This image released by NBC shows Viola Davis presenting the Cecil B. DeMille Award at the 74th Annual Golden Globe Awards at the Beverly Hilton Hotel in Beverly Hills, Calif., on Sunday, Jan. 8, 2017. (Paul Drinkwater/NBC via AP)

The Golden Globes are usually the best awards show of the season, because they’re unpredictable and fun and have winners who never win the other big awards.

But Sunday night, I don’t know if it was just that the host was bad (sorry Jimmy Fallon, but this isn’t your best role, can’t Tina Fey and Amy Poehler host this show every year? They’re beyond awesome), or that the crop of movies was blah, or I just wasn’t in the mood, but for the first two hours the Golden Globes were boring as all get out.

Then, it was time for Meryl Streep’s lifetime achievement award, and man, did business pick up. Nobody in Hollywood is more admired than the amazing Ms. Streep, for her grace, for her unparalleled talent, and for her kindness toward others.

Viola Davis gave Meryl a wonderful tribute, some clips from her many phenomenal performances were shown, and then the greatest actress of our lifetime spoke.

And she spoke about the man who in less than two weeks will actually be our President.

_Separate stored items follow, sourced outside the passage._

Reactions with no subsystem in an organism or community that the file does not name (part 1 of 2)
Subsystem of Anaerococcus_3 (cgj-tang/MAMBO_MCMC_run), a genome-scale metabolic model of an organism or community that the file does not name. It holds 274 reactions and 175 genes.

reaction | equation | compartment | EC | gene rule | PMID
Lysophospholipase L2 (2-acylglycerophosphoglycerol, n-C18:1) | H2O + 2-Acyl-sn-glycero-3-phosphoglycerol octadec-11-enoyl ⇌ H+ + Glycerophosphoglycerol + octadecenoate | cytosol_0 | 3.1.1.5 | kb|g.1980.peg.957 | -
Lysophospholipase L1 (2-acylglycerophosphoglycerol, n-C16:1) (periplasm) | H2O + 1-Acyl-sn-glycero-3-phosphoglycerol hexadec-9-enoyl ⇌ H+ + Glycerophosphoglycerol + hexadecenoate | cytosol_0 | 3.1.1.5 | kb|g.1980.peg.957 | -
Lysophospholipase L1 (2-acylglycerophosphoglycerol, n-C18:1) (periplasm) | H2O + 1-Acyl-sn-glycero-3-phosphoglycerol octadec-11-enoyl ⇌ H+ + Glycerophosphoglycerol + octadecenoate | cytosol_0 | 3.1.1.5 | kb|g.1980.peg.957 | -
Lysophospholipase L1 (2-acylglycerophosphoglycerol, n-C14:1) (periplasm) | H2O + 1-Acyl-sn-glycero-3-phosphoglycerol tetradec-7-enoyl ⇌ H+ + Glycerophosphoglycerol + tetradecenoate | cytosol_0 | 3.1.1.5 | kb|g.1980.peg.957 | -
Glycerophosphodiester phosphodiesterase (Glycerophosphoglycerol) | H2O + Glycerophosphoglycerol ⇌ Glycerol-3-phosphate + Glycerol | cytosol_0 | 3.1.4.46 | kb|g.1980.peg.1253 | -
Lysophospholipase L1 (2-acylglycerophosphotidate, n-C16:1) (periplasm) | H2O + 1-hexadec-9-enoyl-sn-glycerol 3-phosphate ⇌ H+ + Glycerol-3-phosphate + hexadecenoate | cytosol_0 | 3.1.1.5 | kb|g.1980.peg.957 | -
Lysophospholipase L2 (2-acylglycerophosphotidate, n-C18:1) | H2O + 2-octadec-11-enoyl-sn-glycerol 3-phosphate ⇌ H+ + Glycerol-3-phosphate + octadecenoate | cytosol_0 | 3.1.1.5 | kb|g.1980.peg.957 | -
isoheptadecanoyl-CDPdiacylglycerol:sn-glycerol-3-phosphate 3-phosphatidyltransferase | Glycerol-3-phosphate + CDP-1,2-diisoheptadecanoylglycerol ⇌ CMP + Diisoheptadecanoylphosphatidylglycerophosphate | cytosol_0 | 2.7.8.5 | kb|g.1980.peg.506 | -
isoheptadecanoyl-Phosphatidylglycerophosphate phosphohydrolase | H2O + Diisoheptadecanoylphosphatidylglycerophosphate → Phosphate + H+ + Diisoheptadecanoylphosphatidylglycerol | cytosol_0 | 3.1.3.27 | unknown gene | -
isoheptadecanoyl-cardiolipin synthase | 2 Diisoheptadecanoylphosphatidylglycerol ⇌ Glycerol + Isoheptadecanoylcardiolipin (B. subtilis) | cytosol_0 | - | kb|g.1980.peg.352 | -
isopentadecanoyl-cardiolipin synthase | 2 Diisopentadecanoylphosphatidylglycerol ⇌ Glycerol + Isopentadecanoylcardiolipin (B. subtilis) | cytosol_0 | - | kb|g.1980.peg.352 | -
palmitoyl-cardiolipin synthase | 2 Phosphatidylglycerol dihexadecanoyl ⇌ Glycerol + Palmitoylcardiolipin (B. subtilis) | cytosol_0 | - | kb|g.1980.peg.352 | -
anteisoheptadecanoyl-cardiolipin synthase | 2 Dianteisoheptadecanoylphosphatidylglycerol ⇌ Glycerol + Anteisoheptadecanoylcardiolipin (B. subtilis) | cytosol_0 | - | kb|g.1980.peg.352 | -
anteisopentadecanoyl-cardiolipin synthase | 2 Dianteisopentadecanoylphosphatidylglycerol ⇌ Glycerol + Anteisopentadecanoylcardiolipin (B. subtilis) | cytosol_0 | - | kb|g.1980.peg.352 | -
myristoyl-cardiolipin synthase | 2 Phosphatidylglycerol ditetradecanoyl ⇌ Glycerol + Myristoylcardiolipin (B. subtilis) | cytosol_0 | - | kb|g.1980.peg.352 | -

Surgically, beautifully, she called him out for what he is: A mean, thoughtless, ignorant jerk who conned millions through his use of insults and fear-mongering.

This short speech was phenomenal, and needs to be watched. “When the powerful use their position to bully, we all lose,” she said. Here is a woman speaking from the heart, about what so many have felt. By far the best thing at Sunday night’s ceremony. (If the speech isn’t embedded below, click here to watch it)

Some other highlights and lowlights from the show (as always, most of the fashion comments come from my beautiful and talented wife):

— The best thing on the show besides Streep, I thought, was Kristin Wiig and Steve Carell’s hilarious bit about the first animated movie they’d seen. Such great deadpan and timing!

— Viola Davis was stunningly beautiful in her dress; Emma Stone looked “airbrushed,” and Mandy Moore looked amazing. Nicole Kidman, I believe, will still look gorgeous at age 113.

— “The Americans” stars were robbed once again, but I was thrilled to see Sarah Paulson win for her Marcia Clark portrayal in “The People vs. O.J. Simpson,” and Tracee Ellis Ross gave a heartfelt and winning speech after her win for “Blackish.”

— Really lame, stupid and borderline offensive of the writers to make lame Sofia Vergara accent jokes (come on, her saying “anal” instead of “annual?” That’s Howard Stern-level humor), and portray Goldie Hawn as a ditzy old lady not able to read a TelePrompter. Just bad.

— Do awards shows really need a DJ? Apparently. Qwestlove didn’t get to do much but he’s always fun.

–Didn’t see “La La Land” and don’t plan to, but “Moonlight” sure as heck looks amazing. And I can’t wait to see “Fences” as soon as I can.

— Seriously, bring back Amy and Tina next year. And every year from now on.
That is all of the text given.